Siegfried Matthus (b. 13 April 1934, Mallenuppen, Landkreis Darkehmen, East Prussia) is a German composer and opera director.
Matthus attended secondary school in Rheinsberg, followed by studies at the Hochschule für Musik "Hanns Eisler" in Berlin. After graduating, he continued his studies in composition with Rudolf Wagner-Régeny and Hanns Eisler, and was shortly thereafter made the youngest composer in residence in the history of the Komische Oper Berlin by Walter Felsenstein.
Matthus has written more than a dozen stage works. The opera Die Weise von Liebe und Tod des Cornets Christoph Rilke (Cornet Christoph Rilke's song of love and death ) after Rainer Maria Rilke was completed in 1983, first performed in Dresden in 1985. The opera Graf Mirabeau (1987–88) is set during the French Revolution. It was commissioned for the 200th anniversary of Bastille Day and enjoyed simultaneous productions in both East and West Germany as well as Czechoslovakia, the Soviet Union and France. In 2003 he composed music for both a ballet and an opera adaptation of Michael Ende's The Neverending Story.

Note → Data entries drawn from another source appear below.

Organism: Salvia bowleyana
Source: MapMan bin assignment (PLAZA 5.0)

Genes assigned to this bin (1):
- SalBow3G0200

MapMan bin: Vesicle trafficking > post-Golgi trafficking > clathrin coated vesicle (CCV) machinery > AP-3 cargo adaptor complex > large subunit beta (AP3B)
Identifier: 22.3.1.4.2
Parent terms: is a Vesicle trafficking > post-Golgi trafficking > clathrin coated vesicle (CCV) machinery > AP-3 cargo adaptor complex
Protein modification > lipidation > N-terminal myristoylation
Musa acuminata, MapMan bin assignment (PLAZA 5.0)

Identifier: 18.3.1
Parent terms: is a Protein modification > lipidation
Child terms with annotated genes: Protein modification > lipidation > N-terminal myristoylation > N-myristoyltransferase (5)

Protein modification > lipidation > N-terminal myristoylation > N-myristoyltransferase (5):
Ma01_g22800, Ma03_g33460, Ma04_g24940, Ma06_g37640, Ma06_g35470
seleno-amino acid biosynthesis (plants)

Organism: Dianthus caryophyllus
Source: CarnationCyc enzyme list, placed on PMN pathways by enzyme name (computationally predicted pathway/genome database)

Steps:
1. L-serine + acetyl-CoA => O-acetyl-L-serine + coenzyme A (EC 2.3.1.30; SERINE-O-ACETTRAN-RXN)
   enzyme: serine acetyltransferase, encoded by DCA25867, DCA55672, DCA20840
2. O-acetyl-L-serine + hydrogen selenide => L-selenocysteine + acetate + H+ (EC 2.5.1.47; RXN-12726)
   no enzyme is linked to this step in the database
3. L-selenocysteine + O-phospho-L-homoserine => phosphate + L-selenocystathionine (EC 2.5.1; RXN-12728)
   no enzyme is linked to this step in the database
4. L-selenocystathionine + H2O => seleno-L-homocysteine + pyruvate + ammonium (EC 4.4.1.13; RXN-12729)
   no enzyme is linked to this step in the database
5. seleno-L-homocysteine + 5-methyltetrahydropteroyl tri-L-glutamate => L-selenomethionine + tetrahydropteroyl tri-L-glutamate (EC 2.1.1.14; RXN-12730)
   no enzyme is linked to this step in the database

Genes (3): DCA25867, DCA55672, DCA20840

Identifier: PWY-6936
Synonyms: Se-amino acid biosynthesis; L-selenocysteine and L-selenomethionine biosynthesis
Pathway class: Other Amino Acid Biosynthesis
Evidence in the reference record: computational

Summary (from the reference record of this pathway):
General Background Selenium is an essential micronutrient for animals and humans but has not yet been proven to be an essential micronutrient for land plants [PMID 11683552, 16307305]. There is evidence, however, of Chlamydomonas proteins that contains a selenocysteine residue suggesting that algal species might also require Se0 [PMID 17105189, 12110581]. The health requirement of Se0 for humans and animals can be met by crops and forage plants that contain selenocompounds. Helianthus annuus among the oilseed crops was shown to be a good source for this micronutrient [PMID 15012198]. In addition, there is evidence that certain seleno-compounds, including selenomethionine, have anti-carcinogenic properties [PMID 14748935]. Despite its importance as a micronutrient, higher concentrations of Se0 are toxic to humans, other animals, and plants largely because transporters and enzymes involved in sulfur and sulfo-compound metabolism can often erroneously substitute Se0 for sulfur and can misincorporate seleno-amino acids into proteins [PMID 21913064, 12753978, 16661781]. In general, plants take up both selenate and selenite from soil. A series of reduction steps converts selenate to selenide / hydrogen selenide and this is assimilated into the seleno-amino acids selenocysteine and selenomethionine [PMID 19309459]. In Se accumulator plants, these seleno-amino acids may be modified to create organic seleno-compounds for storage. Seasonal weeds like Silene gallica and Avena sterilis ludoviciana along with perennial weeds like Cirsium arvense employ this strategy and accumulate high amounts of Se0 [PMID 19800657]. Se accumulation can help to protect plants against attacks by prairie dogs, insects, and fungi (see refs in [PMID 21628258]). Other plants, like Arabidopsis thaliana col generate seleno-compounds as well, but rather than storing them, they transform them into less toxic volatile compounds such as dimethyl selenide (DMSe) that can then be released from the plants [PMID 10759525]. This process is also called phytovolatilization [PMID 19656903]. While these strategies directly benefit the plants that employ them, they can also be put to use for the phytoremediation of seleniferous soils that contain dangerously high amounts of Se0. Numerous insights into endogenous seleno-compound metabolism in plants have been gained through efforts to engineer plants that show improved selenium phytoremediation abilities [PMID 15005814, 19800657, 19893365, 17445958, 10759525]. About this pathway Selenocysteine formation likely parallels the cysteine biosynthetic pathway in plants, and may use many of the same enzymes.The first step in cysteine biosynthesis involes a serine acetyltransferase (SAT). While there is definite evidence of enzymes capable of producing O-acetyl-L-serine in Arabidopsis and many other plant species, these enzymes have not yet been explicitly linked to selenium metabolism in planta. In fact, when SAT activity is compared across different Astragalus species that accumulate vastly different levels of selenium, no correlation is detected [PMID 15941393]. Selenocysteine formation is likely to be catalyzed by O-acetyl-L-serine (thiol) lyase (OAS-TL) enzymes and selenocysteine production in the presence of O-acteyl-serine has been measured in a number of plants including including Pisum sativum (pea), clover, and several Astralagus species. This activity could be competitively inhibited by sulfur, and conversely, cysteine biosynthesis could be competetively inhibited by selenium, arguing that these reactions are catalyzed by the same enzymes. Direct evidence for OAS-TL-based production of selenocysteine has only been demonstrated in the bacteria Paracoccus denitrificans to date [PMID 14692], but it is likely that plant OAS-TLs catalyze this reaction, too. L-selenocystathionine production probably depends on the activity of the cystathionine synthase enzymes that play a comparable role in sulfate metabolism. Over-expression of an Arabidopsis CGS1 enzyme in Brassica juncea appears to increase flux through this pathway and leads to higher levels of volatile selenium compound production [PMID 14618405]. Evidence for activity of the next enzyme in the pathway, β-(seleno)cystathionine lyase can be detected in plant extracts from several species including selenium non-accumulators, such as spinach (see L-cystathione β-lyase / β L-selenocystathionase ), pea and Se accumulators, such as Astragalus bisulcatus. As seen for many other enzymes in this pathway, it is active with both the sulfur and selenium analogs. The final step toward selenomethionine biosynthesis could be catalyzed by at least three different types of enzymes if the proteins involved in methionine biosynthesis II also participate in selenomethionine (Se-Met) metabolism. For instance, E.coli has both cobalamin-dependent (2.1.1.13) and cobalamin-independent enzymes (2.1.1.14) that can catalyze the formation of Se-Met [PMID 11078203]. No cobalamin-independent candidates have been found in Arabidopsis. On the other hand, it does have three cobalamin-independent methionine synthases (see 2.1.14) which could also potentially accept selenohomocysteine, but their role in seleno-amino acid biosynthesis has not yet been tested [PMID 15024005]. These seleno-amino acids can be misincorporated during protein synthesis. To prevent this, selenium accumulating or hyperaccumulating plants typically transform them into non-coding seleno-amino acids, such as Se-methylselenocysteine or other related compounds. Non-accumulating plants employ a different strategy and further metabolize these seleno-amino acids into the production of volatile compounds that can be released into the atmosphere [PMID 16307305].
MapMan bin: RNA biosynthesis > DNA-binding transcriptional regulation > helix-turn-helix DNA-binding domain > MYB  transcription factor family > R2R3-MYB transcription factor family > subgroup-18 transcription factor
Species: Solanum tuberosum
Database: MapMan bin assignment (Mercator4 v7, UniTato)
Identifier: 14.5.3.9.2.14
Parent terms: is a RNA biosynthesis > DNA-binding transcriptional regulation > helix-turn-helix DNA-binding domain > MYB  transcription factor family > R2R3-MYB transcription factor family

Genes assigned to this bin (5):
Soltu.DM.11G025050, Soltu.DM.12G023290, Soltu.DM.06G029020, Soltu.DM.07G017700, Soltu.DM.01G005960
Rap guanine nucleotide exchange factor 3 (Rapgef3, UniProt Q9Z1C8)

Organism: Rattus norvegicus

Function
Guanine nucleotide exchange factor (GEF) for RAP1A and RAP2A small GTPases that is activated by binding cAMP. Through simultaneous binding of PDE3B to RAPGEF3 and PIK3R6 is assembled in a signaling complex in which it activates the PI3K gamma complex and which is involved in angiogenesis. Plays a role in the modulation of the cAMP-induced dynamic control of endothelial barrier function through a pathway that is independent on Rho-mediated signaling. Required for the actin rearrangement at cell-cell junctions, such as stress fibers and junctional actin (By similarity).

Reactions catalysed
cAMP + Rap guanine nucleotide exchange factor 3 + Guanosine triphosphate + Ras-related protein Rap-1A => Guanosine diphosphate + Ras-related protein Rap-1A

Matthus has also been a prolific composer of works for orchestra as well as chamber and recital compositions. He has enjoyed a close working relationship with conductor Kurt Masur who has presented many world premieres of his music, including what Matthus has called "the commission of my life," a Te Deum for the reconsecration of the Dresden Frauenkirche. His works are featured on more than twenty recordings by several of Germany's leading symphony orchestras and chamber music ensembles.
Matthus has been the Artistic Director of the Kammeroper Rheinsberg since 1991. He is also the founder and director of the Rheinsberg Music Festival and an honorary citizen of the city of Rheinsberg.
On January 25, 2009, Leon Botstein and the American Symphony Orchestra presented the New York premiere performance of Matthus's Responso, a four-movement symphony written in 1977.
Works for Winds
- Concerto for Trumpet, Timpani and Wind Instruments (tr. Ortiz) (1982/)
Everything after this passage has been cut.